L’union des Familles de la Terre

Lors de sa promesse faite à Avraham encore stérile, selon laquelle il aurait une nombreuse descendance,  l’Eternel avertit déjà Avraham que sa postérité descendrait en Egypte où elle serait esclave, excluant ainsi toute forme de faute, cette descente en Egypte faisant partie intrinsèque de la promesse d’une Alliance:

יג וַיֹּאמֶר לְאַבְרָם יָדֹעַ תֵּדַע כִּי-גֵר יִהְיֶה זַרְעֲךָ בְּאֶרֶץ לֹא לָהֶם וַעֲבָדוּם וְעִנּוּ אֹתָם אַרְבַּע מֵאוֹת שָׁנָה. (בראשית טו: יג).ש

13 Le Seigneur dit à Abram: « Sache-le bien, ta postérité séjournera sur une terre étrangère, où elle sera asservie et opprimée, durant quatre cents ans. (Gen. 15: 13)

Or, conformément à cette promesse divine, la péricope VaYgash voit la descente de Yaakov et sa famille en Egypte, non sans certaines craintes de la part de ce dernier:

ג וַיֹּאמֶר אָנֹכִי הָאֵל אֱלֹהֵי אָבִיךָ אַל-תִּירָא מֵרְדָה מִצְרַיְמָה… (בראשית מו: ג).ש

3 Il poursuivit: « Je suis le Seigneur, Le Seigneur de ton père: n’aies crainte de descendre en Égypte…  (Genèse 46: 3)[1]

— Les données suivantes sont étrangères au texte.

One subsystem of iEcSMS35_1347, a genome-scale metabolic model of Escherichia coli SMS-3-5: 6 reactions and 10 genes.

reaction | equation | compartment | EC | gene rule | PMID
Glutaminase | L-Glutamine + H2O -> L-Glutamate + Ammonium | periplasm | 6.3.5.2, 4.3.3.6, 6.3.5.5, 1.4.7.1, 6.3.5.4, 3.5.1.2, 6.3.4.2, 1.4.1.13, 3.5.1.38 | ansB_1 [EcSMS35_3099] | -
Glutamine synthetase | ATP + L-Glutamate + Ammonium -> ADP + L-Glutamine + H+ + Phosphate | cytosol | 6.3.1.2 | glnA [EcSMS35_4255] or puuA [EcSMS35_1825] | -
Glutaminase | L-Glutamine + H2O -> L-Glutamate + Ammonium | cytosol | 6.3.5.2, 4.3.3.6, 6.3.5.5, 1.4.7.1, 6.3.5.4, 3.5.1.2, 6.3.4.2, 1.4.1.13, 3.5.1.38 | pabB [EcSMS35_1376] or glsA1 [EcSMS35_0528] or glsA2 [EcSMS35_1648] | -
Glutamate Decarboxylase | L-Glutamate + H+ -> 4-Aminobutanoate + CO2 | cytosol | 4.1.1.15 | gadA [EcSMS35_1680] | -
Glutamate dehydrogenase (NADP) | L-Glutamate + H2O + Nicotinamide adenine dinucleotide phosphate <-> 2-Oxoglutarate + H+ + Nicotinamide adenine dinucleotide phosphate - reduced + Ammonium | cytosol | 1.4.1.13, 1.4.1.3, 1.4.1.4 | gdhA [EcSMS35_1429] | -
Glutamate synthase (NADPH) | 2-Oxoglutarate + L-Glutamine + H+ + Nicotinamide adenine dinucleotide phosphate - reduced -> 2 L-Glutamate + Nicotinamide adenine dinucleotide phosphate | cytosol | 1.4.1.13 | gltB [EcSMS35_3508] and gltD [EcSMS35_3509] | -

Subsystem: Glutamate Metabolism
ADCY5: pathway-derived functional interactions
Reactome functional interaction network. Organism: Homo sapiens.

- ADCY5 acts on and is acted on by [activation, catalysis, same complex, shared input] GNAL.
- ADCY5 inhibits (-) and is acted on by [activation, catalysis, inhibition, same complex, shared input] GNAS.
- ADCY5 is acted on by [activation, same complex, same reaction, shared input] GNAZ.
- ADCY5 is acted on by [activation] EDN1, EDNRA, GNAO1, PRKCE.
- ADCY5 is acted on by [catalysis] GNB3, GNG10, GNG12, GNG2, GNG3, GNG4, GNG5, GNG7, GNG8.
- ADCY5 is functionally linked, without direction, to [activation, inhibition, same complex, same reaction, shared input] GNAI1, GNAI2, GNAI3.
- ADCY5 is functionally linked, without direction, to [same complex, same reaction, shared input] GNAT3.
- ADCY5 is functionally linked, without direction, to [same reaction] ADCY1, ADCY2, ADCY3, ADCY4, ADCY6, ADCY7, ADCY8, ADCY9, CALM3.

Quel dessein poursuit l’Eternel en promettant à Avraham que sa descendance sera asservie en terre étrangère?  Il est à noter que la deuxième parole de l’Eternel à Avraham, après lui avoir demandé de se mettre en marche pour le pays de Canaan, concerne sa postérité, et est donnée à Our Kasdim, avant même qu’il ne se mette en marche:

ב וְאֶעֶשְׂךָ לְגוֹי גָּדוֹל וַאֲבָרֶכְךָ וַאֲגַדְּלָה שְׁמֶךָ וֶהְיֵה בְּרָכָה. (בראשית ב: ב).ש

2 Je te ferai devenir une grande nation; je te bénirai, je rendrai ton nom glorieux, et tu seras un type de bénédiction. (Genèse 2: 2).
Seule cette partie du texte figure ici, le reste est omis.